Plus, she is using a lot of brown sugar which is supposed to make the cookies chewier (according to Alton Brown) than if she used a larger amount of white sugar. I think it's her amount of butter that's the culprit.

the chips all migrated to the center of each one...they looked like flying saucers with lumpy middles.

It actually sounds like the dough spread out leaving the chips behind. The "clump" in the middle was probably the original circumference of the cookie dough when you put it in the oven.

The main reason why the cookies are thin (and greasy) is because of all that butter. If you have a high fat-to-flour ratio, then you'll get thinnner cookies (again, see Alton Brown...this is also why Irish Lace cookies are so thin). The Tollhouse ratio is about 1:2 and Martha's is about 2:3.

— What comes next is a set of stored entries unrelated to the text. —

25. Acyl-[acyl-carrier-protein] synthetase  (n-C16:0) (AACPS3), EC 6.2.1.20
   ACP + ATP C10H12N5O13P3 + Hexadecanoate (n-C16:0) -> AMP C10H12N5O7P + Palmitoyl-ACP (n-C16:0ACP) + Diphosphate  (cytosol)
   Genes: aas

26. Acyl-[acyl-carrier-protein] synthetase  (n-C16:1) (AACPS4)
   ACP + ATP C10H12N5O13P3 + Hexadecenoate (n-C16:1) -> AMP C10H12N5O7P + Cis-hexadec-9-enoyl-[acyl-carrier protein] (n-C16:1) + Diphosphate  (cytosol)
   Genes: aas

27. Endotoxin Synthesis (palmitoleoyl ACP) (EDTXS3)
   Cis-hexadec-9-enoyl-[acyl-carrier protein] (n-C16:1) + KDO(2)-lipid IV(A) -> ACP + KDO(2)-lipid IV(A) with palmitoleoyl  (cytosol)
   Genes: lpxP

28. Acyl-[acyl-carrier-protein] synthetase (n-C14:0) (AACPS1), EC 6.2.1.20
   ACP + ATP C10H12N5O13P3 + Tetradecanoate (n-C14:0) -> AMP C10H12N5O7P + Myristoyl-ACP (n-C14:0ACP) + Diphosphate  (cytosol)
   Genes: aas

29. Endotoxin Synthesis (myristoyl transferase) (EDTXS2), EC 2.3.1.243
   KDO(2)-lipid IV(A) with laurate + Myristoyl-ACP (n-C14:0ACP) -> ACP + KDO(2)-lipid (A)  (cytosol)
   Genes: lpxM

30. Acyl-[acyl-carrier-protein] synthetase  (n-C14:1) (AACPS2), EC 6.2.1.20
   ACP + ATP C10H12N5O13P3 + Tetradecenoate (n-C14:1) -> AMP C10H12N5O7P + Diphosphate + Cis-tetradec-7-enoyl-[acyl-carrier protein] (n-C14:1)  (cytosol)
   Genes: aas

31. Acyl-[acyl-carrier-protein] synthetase  (n-C18:1) (AACPS5)
   ACP + ATP C10H12N5O13P3 + Octadecenoate (n-C18:1) -> AMP C10H12N5O7P + Cis-octadec-11-enoyl-[acyl-carrier protein] (n-C18:1) + Diphosphate  (cytosol)
   Genes: aas

32. UDP-N-acetylglucosamine acyltransferase (UAGAAT_b), EC 2.3.1.129
   ACP + UDP-3-O-(3-hydroxytetradecanoyl)-N-acetylglucosamine -> (R)-3-Hydroxytetradecanoyl-[acyl-carrier protein] + UDP-N-acetyl-D-glucosamine  (cytosol)
   Genes: lpxA

33. UDP-3-O-(3-hydroxymyristoyl)glucosamine acyltransferase (U23GAAT), EC 2.3.1.191
   (R)-3-Hydroxytetradecanoyl-[acyl-carrier protein] + UDP-3-O-(3-hydroxytetradecanoyl)-D-glucosamine -> ACP + H+ + UDP-2,3-bis(3-hydroxytetradecanoyl)glucosamine  (cytosol)
   Genes: lpxD

34. Lipid A disaccaride synthase (LPADSS), EC 2.4.1.182
   2,3-Bis(3-hydroxytetradecanoyl)-beta-D-glucosaminyl 1-phosphate + UDP-2,3-bis(3-hydroxytetradecanoyl)glucosamine -> H+ + Lipid A Disaccharide + UDP C9H11N2O12P2  (cytosol)
   Genes: lpxB

35. Tetraacyldisaccharide 4'kinase (TDSK), EC 2.7.1.130
   ATP C10H12N5O13P3 + Lipid A Disaccharide -> ADP C10H12N5O10P2 + H+ + 2,3,2'3'-Tetrakis(beta-hydroxymyristoyl)-D-glucosaminyl-1,6-beta-D-glucosamine 1,4'-bisphosphate  (cytosol)
   Genes: lpxK

36. 3-deoxy-D-manno-octulosonic acid transferase (MOAT), EC 2.4.99.12
   CMP-3-deoxy-D-manno-octulosonate + 2,3,2'3'-Tetrakis(beta-hydroxymyristoyl)-D-glucosaminyl-1,6-beta-D-glucosamine 1,4'-bisphosphate -> CMP C9H12N3O8P + H+ + KDO-lipid IV(A)  (cytosol)
   Genes: waaA

37. 3-deoxy-D-manno-octulosonic acid transferase (MOAT2), EC 2.4.99.13
   CMP-3-deoxy-D-manno-octulosonate + KDO-lipid IV(A) -> CMP C9H12N3O8P + H+ + KDO(2)-lipid IV(A)  (cytosol)
   Genes: waaA

38. Endotoxin Synthesis (lauroyl transferase) (EDTXS1), EC 2.3.1.241
   Dodecanoyl-ACP (n-C12:0ACP) + KDO(2)-lipid IV(A) -> ACP + KDO(2)-lipid IV(A) with laurate  (cytosol)
   Genes: lpxL

39. UDP-sugar hydrolase (USHD), EC 3.6.1.54
   H2O + UDP-2,3-bis(3-hydroxytetradecanoyl)glucosamine -> 2 H+ + 2,3-Bis(3-hydroxytetradecanoyl)-beta-D-glucosaminyl 1-phosphate + UMP C9H11N2O9P  (cytosol)
   Genes: ushA

40. UDP-N-acetylglucosamine acyltransferase (UAGAAT_f), EC 2.3.1.129
   (R)-3-Hydroxytetradecanoyl-[acyl-carrier protein] + UDP-N-acetyl-D-glucosamine -> ACP + UDP-3-O-(3-hydroxytetradecanoyl)-N-acetylglucosamine  (cytosol)
   Genes: lpxA

41. UDP-3-O-acetylglucosamine deacetylase (UHGADA), EC 3.5.1.108
   H2O + UDP-3-O-(3-hydroxytetradecanoyl)-N-acetylglucosamine -> Acetate + UDP-3-O-(3-hydroxytetradecanoyl)-D-glucosamine  (cytosol)
   Genes: lpxC

42. UAG2Ei
   UDP-N-acetyl-D-glucosamine -> UDP-N-acetyl-D-mannosamine  (cytosol)
   Genes: wecB

43. UDP-N-acetyl-D-mannosamine oxidoreductase (UACMAMO), EC 1.1.1.336
   H2O + 2 NAD+ + UDP-N-acetyl-D-mannosamine -> 3 H+ + 2 NADH + UDP-N-acetyl-D-mannosaminouronate  (cytosol)
   Genes: wecC

44. UDP-N-acetylglucosamine 1-carboxyvinyltransferase (UAGCVT), EC 2.5.1.7
   Phosphoenolpyruvate + UDP-N-acetyl-D-glucosamine -> Phosphate + UDP-N-acetyl-3-O-(1-carboxyvinyl)-D-glucosamine  (cytosol)
   Genes: murA

45. UDP-N-acetylenolpyruvoylglucosamine reductase (UAPGR), EC 1.3.1.98
   H+ + NADPH + UDP-N-acetyl-3-O-(1-carboxyvinyl)-D-glucosamine -> NADP+ + UDP-N-acetylmuramate  (cytosol)
   Genes: murB

46. UDP-N-acetylmuramoyl-L-alanine synthetase (UAMAS), EC 6.3.2.8
   ala-L + ATP C10H12N5O13P3 + UDP-N-acetylmuramate -> ADP C10H12N5O10P2 + H+ + Phosphate + UDP-N-acetylmuramoyl-L-alanine  (cytosol)
   Genes: murC

47. UDP-N-acetylmuramoyl-L-alanyl-D-glutamate synthetase (UAMAGS), EC 6.3.2.9
   ATP C10H12N5O13P3 + glu-D + UDP-N-acetylmuramoyl-L-alanine -> ADP C10H12N5O10P2 + H+ + Phosphate + UDP-N-acetylmuramoyl-L-alanyl-D-glutamate  (cytosol)
   Genes: murD

48. UDP-N-acetylmuramoyl-L-alanyl-D-glutamyl-meso-2,6-diaminopimelate synthetase (UAAGDS), EC 6.3.2.13
   Meso-2,6-Diaminoheptanedioate + ATP C10H12N5O13P3 + UDP-N-acetylmuramoyl-L-alanyl-D-glutamate -> ADP C10H12N5O10P2 + H+ + Phosphate + UDP-N-acetylmuramoyl-L-alanyl-D-gamma-glutamyl-meso-2,6-diaminopimelate  (cytosol)
   Genes: murE

49. UDP-N-acetylmuramoyl-L-alanyl-D-glutamyl-meso-2,6-diaminopimeloyl-D-alanyl-D-alanine synthetase (UGMDDS), EC 6.3.2.10
   D-Alanyl-D-alanine + ATP C10H12N5O13P3 + UDP-N-acetylmuramoyl-L-alanyl-D-gamma-glutamyl-meso-2,6-diaminopimelate -> ADP C10H12N5O10P2 + H+ + Phosphate + UDP-N-acetylmuramoyl-L-alanyl-D-glutamyl-meso-2,6-diaminopimeloyl-D-alanyl-D-alanine  (cytosol)
   Genes: murF

50. Endotoxin Synthesis (myristoyl transferase) (EDTXS4)
   KDO(2)-lipid IV(A) with palmitoleoyl + Myristoyl-ACP (n-C14:0ACP) -> ACP + lipa-cold  (cytosol)
   Genes: lpxM

51. Lysophospholipase L (acyl transfer to phosphatidylglycerol) (LPLIPA4)
   0.02 agpe-EC + 0.02 pg-EC -> 0.02 apg-EC + Sn-Glycero-3-phosphoethanolamine  (cytosol)
   Genes: pldB

52. UDPglucose 6-dehydrogenase (UDPGD), EC 1.1.1.22
   H2O + 2 NAD+ + UDPglucose -> 3 H+ + 2 NADH + UDP-D-glucuronate  (cytosol)
   Genes: ugd

53. Glutamine-fructose-6-phosphate transaminase (GF6PTA), EC 2.6.1.16
   D-Fructose 6-phosphate + gln-L -> D-Glucosamine 6-phosphate + glu-L  (cytosol)
   Genes: glmS

54. Phosphoglucosamine mutase (PGAMT_b), EC 5.4.2.10
   D-Glucosamine 6-phosphate -> D-Glucosamine 1-phosphate  (cytosol)
   Genes: glmM

55. Glucosamine-1-phosphate N-acetyltransferase (G1PACT), EC 2.3.1.157, 2.3.1.4
   Acetyl-CoA + D-Glucosamine 1-phosphate -> N-Acetyl-D-glucosamine 1-phosphate + CoA + H+  (cytosol)
   Genes: glmU

56. UDP-N-acetylglucosamine diphosphorylase (UAGDP), EC 2.7.7.23
   N-Acetyl-D-glucosamine 1-phosphate + H+ + UTP C9H11N2O15P3 -> Diphosphate + UDP-N-acetyl-D-glucosamine  (cytosol)
   Genes: glmU

57. Phosphoglucosamine mutase (PGAMT_f), EC 5.4.2.10
   D-Glucosamine 1-phosphate -> D-Glucosamine 6-phosphate  (cytosol)
   Genes: glmM

58. Glutamate racemase (GLUR_b), EC 5.1.1.3
   glu-L -> glu-D  (cytosol)
   Genes: murI

59. Glutamate racemase (GLUR_f), EC 5.1.1.3
   glu-D -> glu-L  (cytosol)
   Genes: murI

60. Glycerophosphodiester phosphodiesterase (Glycerophosphoserine) (GPDDA3), EC 3.1.4.46
   Glycerophosphoserine + H2O -> Glycerol 3-phosphate + H+ + ser-L  (cytosol)
   Genes: glpQ

61. Glycerophosphodiester phosphodiesterase (Glycerophosphoinositol) (GPDDA5), EC 3.1.4.44
   Sn-Glycero-3-phospho-1-inositol + H2O -> Glycerol 3-phosphate + H+ + Myo-Inositol  (cytosol)
   Genes: glpQ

And I can't see how she can justify four eggs. From her ingredient ratios, it looks like 3 would be more appropriate.

My recommendation is don't try to figure out how to fix this horrible recipe. You did nothing wrong. She's evil I tell ya!

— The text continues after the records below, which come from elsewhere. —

1867846.3 (emmamglass/ProbioticsAndWomensHealth): Pantothenate and CoA biosynthesis
Organism: Legionella clemsonensis
10 reactions and 11 genes.
The model file names no subsystems; reactions are grouped by the subsystem or pathway that their identifiers have in BiGG, VMH, KEGG or MetaCyc.

1. Acetolactate Synthase, EC 2.2.1.6
   2 Pyruvate + H+ → ALCTT + CO2  (cytosol)
   Genes: lcd:clem_02125 or rub:GBA63_11955 or lcd:clem_13030

2. CoA:apo-[acyl-carrier-protein] pantetheinephosphotransferase, EC 2.7.8.-, 2.7.8.7
   apo-ACP + CoA ⇌ Adenosine 3-5-bisphosphate + ACP  (cytosol)
   Genes: lcd:clem_09230

3. ATP:pantothenate 4'-phosphotransferase, EC 2.7.1.33, 2.7.1.34
   Pantetheine + ATP ⇌ Phosphopantetheine + ADP + H+  (cytosol)
   Genes: lcd:clem_04375

4. Pantetheine-Phosphate Adenylyltransferase, EC 2.7.7.3
   Phosphopantetheine + ATP → PPi + Dephospho-CoA  (cytosol)
   Genes: lcd:clem_01780 or rhoz:GXP67_34180

5. Dephospho-Coa Kinase, EC 2.7.1.24
   Dephospho-CoA + ATP → ADP + CoA + H+  (cytosol)
   Genes: lcd:clem_06775 or ntt:TAO_1727

6. ATP:pantothenate 4'-phosphotransferase, EC 2.7.1.33
   PAN + ATP ⇌ ADP + H+ + 4-phosphopantothenate  (cytosol)
   Genes: lcd:clem_04375

7. (R)-4'-Phosphopantothenate:L-Cysteine Ligase, EC 6.3.2.5
   4-phosphopantothenate + CTP + L-Cysteine → PPi + CMP + 2 H+ + (R)-4'-Phosphopantothenoyl-L-cysteine  (cytosol)
   Genes: lcd:clem_12830

8. N-[(R)-4'-Phosphopantothenoyl]-L-cysteine carboxy-lyase, EC 4.1.1.36
   (R)-4'-Phosphopantothenoyl-L-cysteine + H+ → CO2 + Phosphopantetheine  (cytosol)
   Genes: lcd:clem_12830

9. ATP:pantothenate 4'-phosphotransferase, EC 2.7.1.33
   N-Pantothenoylcysteine + ATP ⇌ ADP + H+ + (R)-4'-Phosphopantothenoyl-L-cysteine  (cytosol)
   Genes: lcd:clem_04375

10. 3-CH3-2-OXOBUTANOATE-OH-CH3-XFER-RXN, EC 2.1.2.11
   H2O + 3-Methyl-2-oxobutanoate + 5-10-Methylenetetrahydrofolate ⇌ 2-Dehydropantoate + Tetrahydrofolate  (cytosol)
   Genes: lcd:clem_01620

Genes: lcd:clem_02125, rub:GBA63_11955, lcd:clem_13030, lcd:clem_06775, ntt:TAO_1727, lcd:clem_09230, lcd:clem_01780, rhoz:GXP67_34180, lcd:clem_12830, lcd:clem_04375, lcd:clem_01620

Do exactly what you've done and trash the recipe. I'm sorry you wasted such a large amount of good ingredients. Yet another reason to put her behind bars... :wink:

There are far better cookie recipes out there, especially in the couple of "chocolate chip cookie" threads making the rounds on the board.

 

“Peter: Oh my god, Brian, there's a message in my Alphabits. It says, 'Oooooo.'

Brian: Peter, those are Cheerios.”

– From Fox TV’s “Family Guy”

 

Tim Oliver

Posted

am absolutely hypnotized by this thread (all that CHOCOLATE!) but have a question before I make the pudding cookies. is 'pudding' the powdery stuff to which you add cold milk + let set 15 mins or so till you have deliciously spoonable custardy type stuff (UK equiv would be Angel Delight)? anyone? (very sorry if this is rank amateur question.)

Fi Kirkpatrick

tofu fi fie pho fum

"Your avatar shoes look like Marge Simpson's hair." - therese

Posted
am absolutely hypnotized by this thread (all that CHOCOLATE!) but have a question before I make the pudding cookies.  is 'pudding' the powdery stuff to which you add cold milk + let set 15 mins or so till you have deliciously spoonable custardy type stuff (UK equiv would be Angel Delight)?  anyone?  (very sorry if this is rank amateur question.)

Hi! I don't know much about Angel Delight, but what we're using here in America is Jello Brand Instant pudding.

Here's some info:

Jello Pudding.

Good luck with using Angel Delight. I have a feeling if you use 3.4 ounces -- the equivalent to one box of Jello Brand, you'll be fine :).

BTW. Toliver, I completely agree with what you have to say about Martha's cookies. It's just a bad recipe. Period.